Activity: Every record is to be restated exactly, with nothing left out.

Dataset:

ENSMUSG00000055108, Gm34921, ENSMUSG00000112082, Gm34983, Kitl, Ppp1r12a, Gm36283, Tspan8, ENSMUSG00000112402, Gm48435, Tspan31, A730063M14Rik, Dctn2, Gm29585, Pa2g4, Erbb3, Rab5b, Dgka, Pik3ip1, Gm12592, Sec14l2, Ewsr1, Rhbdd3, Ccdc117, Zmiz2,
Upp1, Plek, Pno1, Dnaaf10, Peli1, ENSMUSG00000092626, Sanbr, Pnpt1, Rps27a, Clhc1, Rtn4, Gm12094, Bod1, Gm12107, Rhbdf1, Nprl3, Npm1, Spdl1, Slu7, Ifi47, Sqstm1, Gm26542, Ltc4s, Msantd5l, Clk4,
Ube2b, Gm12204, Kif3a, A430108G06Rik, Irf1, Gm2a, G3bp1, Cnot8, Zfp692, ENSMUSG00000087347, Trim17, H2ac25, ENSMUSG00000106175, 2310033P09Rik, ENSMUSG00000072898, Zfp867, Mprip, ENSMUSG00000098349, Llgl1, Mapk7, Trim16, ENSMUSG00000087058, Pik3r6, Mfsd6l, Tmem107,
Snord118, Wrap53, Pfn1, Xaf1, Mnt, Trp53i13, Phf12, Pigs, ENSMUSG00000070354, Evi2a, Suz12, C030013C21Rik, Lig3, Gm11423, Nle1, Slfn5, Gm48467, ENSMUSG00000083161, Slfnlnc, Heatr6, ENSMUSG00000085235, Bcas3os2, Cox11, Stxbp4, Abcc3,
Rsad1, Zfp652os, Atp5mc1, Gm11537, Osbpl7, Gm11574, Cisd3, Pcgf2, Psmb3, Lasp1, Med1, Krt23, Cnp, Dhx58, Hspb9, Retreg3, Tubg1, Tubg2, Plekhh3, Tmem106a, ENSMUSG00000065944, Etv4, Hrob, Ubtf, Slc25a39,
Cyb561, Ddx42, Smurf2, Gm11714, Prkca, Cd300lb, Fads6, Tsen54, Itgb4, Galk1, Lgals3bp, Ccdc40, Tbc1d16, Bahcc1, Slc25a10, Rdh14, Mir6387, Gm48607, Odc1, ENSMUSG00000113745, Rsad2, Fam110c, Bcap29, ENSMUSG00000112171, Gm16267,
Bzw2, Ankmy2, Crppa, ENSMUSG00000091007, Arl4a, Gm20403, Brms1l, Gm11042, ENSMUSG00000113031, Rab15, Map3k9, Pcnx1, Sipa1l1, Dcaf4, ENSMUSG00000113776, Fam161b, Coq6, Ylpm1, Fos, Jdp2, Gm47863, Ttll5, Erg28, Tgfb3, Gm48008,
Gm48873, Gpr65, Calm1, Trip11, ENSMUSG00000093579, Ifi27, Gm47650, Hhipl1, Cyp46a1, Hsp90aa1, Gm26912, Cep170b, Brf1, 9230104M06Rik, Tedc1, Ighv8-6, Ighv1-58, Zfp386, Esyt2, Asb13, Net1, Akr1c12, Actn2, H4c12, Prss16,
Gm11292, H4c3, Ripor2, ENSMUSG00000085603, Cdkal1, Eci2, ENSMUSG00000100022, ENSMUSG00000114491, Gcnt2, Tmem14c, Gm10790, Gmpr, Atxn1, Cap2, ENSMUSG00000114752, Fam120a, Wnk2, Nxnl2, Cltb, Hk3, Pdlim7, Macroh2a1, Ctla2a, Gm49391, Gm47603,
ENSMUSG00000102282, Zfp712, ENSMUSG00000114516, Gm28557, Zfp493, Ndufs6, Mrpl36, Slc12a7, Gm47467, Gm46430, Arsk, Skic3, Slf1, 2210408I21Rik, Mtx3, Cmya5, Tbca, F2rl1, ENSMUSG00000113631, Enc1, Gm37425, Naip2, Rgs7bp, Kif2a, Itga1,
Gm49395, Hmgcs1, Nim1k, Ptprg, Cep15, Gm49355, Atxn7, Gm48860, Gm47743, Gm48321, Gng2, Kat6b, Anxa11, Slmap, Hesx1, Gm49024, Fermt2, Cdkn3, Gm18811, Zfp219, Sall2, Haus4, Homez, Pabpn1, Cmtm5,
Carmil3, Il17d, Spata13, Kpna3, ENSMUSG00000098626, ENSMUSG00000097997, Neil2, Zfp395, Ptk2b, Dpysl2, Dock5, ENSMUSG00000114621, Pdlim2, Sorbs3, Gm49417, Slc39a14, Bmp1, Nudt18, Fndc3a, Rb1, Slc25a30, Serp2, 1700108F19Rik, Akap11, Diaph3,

Completed exercise:
ENSMUSG00000055108, Gm34921, ENSMUSG00000112082, Gm34983, Kitl, Ppp1r12a, Gm36283, Tspan8, ENSMUSG00000112402, Gm48435, Tspan31, A730063M14Rik, Dctn2, Gm29585, Pa2g4, Erbb3, Rab5b, Dgka, Pik3ip1, Gm12592, Sec14l2, Ewsr1, Rhbdd3, Ccdc117, Zmiz2,
Upp1, Plek, Pno1, Dnaaf10, Peli1, ENSMUSG00000092626, Sanbr, Pnpt1, Rps27a, Clhc1, Rtn4, Gm12094, Bod1, Gm12107, Rhbdf1, Nprl3, Npm1, Spdl1, Slu7, Ifi47, Sqstm1, Gm26542, Ltc4s, Msantd5l, Clk4,
Ube2b, Gm12204, Kif3a, A430108G06Rik, Irf1, Gm2a, G3bp1, Cnot8, Zfp692, ENSMUSG00000087347, Trim17, H2ac25, ENSMUSG00000106175, 2310033P09Rik, ENSMUSG00000072898, Zfp867, Mprip, ENSMUSG00000098349, Llgl1, Mapk7, Trim16, ENSMUSG00000087058, Pik3r6, Mfsd6l, Tmem107,
Snord118, Wrap53, Pfn1, Xaf1, Mnt, Trp53i13, Phf12, Pigs, ENSMUSG00000070354, Evi2a, Suz12, C030013C21Rik, Lig3, Gm11423, Nle1, Slfn5, Gm48467, ENSMUSG00000083161, Slfnlnc, Heatr6, ENSMUSG00000085235, Bcas3os2, Cox11, Stxbp4, Abcc3,
Rsad1, Zfp652os, Atp5mc1, Gm11537, Osbpl7, Gm11574, Cisd3, Pcgf2, Psmb3, Lasp1, Med1, Krt23, Cnp, Dhx58, Hspb9, Retreg3, Tubg1, Tubg2, Plekhh3, Tmem106a, ENSMUSG00000065944, Etv4, Hrob, Ubtf, Slc25a39,
Cyb561, Ddx42, Smurf2, Gm11714, Prkca, Cd300lb, Fads6, Tsen54, Itgb4, Galk1, Lgals3bp, Ccdc40, Tbc1d16, Bahcc1, Slc25a10, Rdh14, Mir6387, Gm48607, Odc1, ENSMUSG00000113745, Rsad2, Fam110c, Bcap29, ENSMUSG00000112171, Gm16267,
Bzw2, Ankmy2, Crppa, ENSMUSG00000091007, Arl4a, Gm20403, Brms1l, Gm11042, ENSMUSG00000113031, Rab15, Map3k9, Pcnx1, Sipa1l1, Dcaf4, ENSMUSG00000113776, Fam161b, Coq6, Ylpm1, Fos, Jdp2, Gm47863, Ttll5, Erg28, Tgfb3, Gm48008,
Gm48873, Gpr65, Calm1, Trip11, ENSMUSG00000093579, Ifi27, Gm47650, Hhipl1, Cyp46a1, Hsp90aa1, Gm26912, Cep170b, Brf1, 9230104M06Rik, Tedc1, Ighv8-6, Ighv1-58, Zfp386, Esyt2, Asb13, Net1, Akr1c12, Actn2, H4c12, Prss16,
Gm11292, H4c3, Ripor2, ENSMUSG00000085603, Cdkal1, Eci2, ENSMUSG00000100022, ENSMUSG00000114491, Gcnt2, Tmem14c, Gm10790, Gmpr, Atxn1, Cap2, ENSMUSG00000114752, Fam120a, Wnk2, Nxnl2, Cltb, Hk3, Pdlim7, Macroh2a1, Ctla2a, Gm49391, Gm47603,
ENSMUSG00000102282, Zfp712, ENSMUSG00000114516, Gm28557, Zfp493, Ndufs6, Mrpl36, Slc12a7, Gm47467, Gm46430, Arsk, Skic3, Slf1, 2210408I21Rik, Mtx3, Cmya5, Tbca, F2rl1, ENSMUSG00000113631, Enc1, Gm37425, Naip2, Rgs7bp, Kif2a, Itga1,
Gm49395, Hmgcs1, Nim1k, Ptprg, Cep15, Gm49355, Atxn7, Gm48860, Gm47743, Gm48321, Gng2, Kat6b, Anxa11, Slmap, Hesx1, Gm49024, Fermt2, Cdkn3, Gm18811, Zfp219, Sall2, Haus4, Homez, Pabpn1, Cmtm5,
Carmil3, Il17d, Spata13, Kpna3, ENSMUSG00000098626, ENSMUSG00000097997, Neil2, Zfp395, Ptk2b, Dpysl2, Dock5, ENSMUSG00000114621, Pdlim2, Sorbs3, Gm49417, Slc39a14, Bmp1, Nudt18, Fndc3a, Rb1, Slc25a30, Serp2, 1700108F19Rik, Akap11, Diaph3,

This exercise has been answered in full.